[Stored items]
114. Copper export via ATPase, EC 3.6.3, 3.6.3.4
   ATP [cytosol] + Cu2+ [cytosol] + Water [cytosol] → ADP [cytosol] + Cu2+ [extracellular space] + proton [cytosol] + hydrogenphosphate [cytosol]
   Genes: Peptostreptococcaceae_MAG_01__testmultiplegenomes.RAST.CDS.43 or Peptostreptococcaceae_MAG_01__testmultiplegenomes.RAST.CDS.1013 or Peptostreptococcaceae_MAG_01__testmultiplegenomes.RAST.CDS.282 or Peptostreptococcaceae_MAG_01__testmultiplegenomes.RAST.CDS.354 or Peptostreptococcaceae_MAG_01__testmultiplegenomes.RAST.CDS.49

115. spermidine transport via ABC system, EC 3.6.3.31
   ATP [cytosol] + Water [cytosol] + Spermidine [extracellular space] → ADP [cytosol] + proton [cytosol] + hydrogenphosphate [cytosol] + Spermidine [cytosol]
   Genes: Peptostreptococcaceae_MAG_01__testmultiplegenomes.RAST.CDS.653 or Peptostreptococcaceae_MAG_01__testmultiplegenomes.RAST.CDS.654

116. spermidine transport out via proton antiport
   proton [extracellular space] + Spermidine [cytosol] → proton [cytosol] + Spermidine [extracellular space]

Subsystem: Transport, extracellular
Path2Models BMID000000142169: Biosynthesis of siderophore group nonribosomal peptides
Organism: Corynebacterium ulcerans 0102
1 reaction and 1 gene.
The model assigns no subsystems; reactions are grouped by the KEGG pathway of their KEGG reaction. Arrows are two-way because the pipeline did not curate directions.

1. chorismate hydroxymutase (MNXR3070_i), EC 5.4.4.2, 5.4.99.6
   chorismate(2-) ⇌ isochorismate(2-)  (intracellular)
   Genes: CULC0102_1066
   KEGG R01717
No description (dengxiao01/model_contorl): Valine, leucine, and isoleucine metabolism
Organism: Shigella dysenteriae Sd197
3 reactions and 3 genes.
The model file names no subsystems; reactions are grouped by the subsystem or pathway that their identifiers have in BiGG, VMH, KEGG or MetaCyc.

1. mnxr145320, EC 1.1.1.86
   (2R,3R)-2,3-dihydroxy-3-methylpentanoate + NADP(+) ⇌ H(+) + (S)-2-ethyl-2-hydroxy-3-oxobutanoate + NADPH  (generic compartment 1)
   Genes: ilvC;SDY_3974

2. mnxr188277, EC 2.3.3.13, 4.1.3.12
   acetyl-CoA + 3-methyl-2-oxobutanoate + H2O ⇌ H(+) + CoA + (2S)-2-isopropylmalate  (generic compartment 1)
   Genes: leuA;SDY_0101

3. mnxr97358, EC 4.2.1.9
   3-methyl-2-oxobutanoate + H2O ⇌ (2R)-2,3-dihydroxy-3-methylbutanoate  (generic compartment 1)
   Genes: ilvD;SDY_3977

Genes: ilvC;SDY_3974, leuA;SDY_0101, ilvD;SDY_3977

PROBLEM REQUIREMENTS> Look through the lines above and collect those with the word "reactions".

RESPONSE TO THIS EXERCISE>
The model assigns no subsystems; reactions are grouped by the KEGG pathway of their KEGG reaction. Arrows are two-way because the pipeline did not curate directions.
3 reactions and 3 genes.
The model file names no subsystems; reactions are grouped by the subsystem or pathway that their identifiers have in BiGG, VMH, KEGG or MetaCyc.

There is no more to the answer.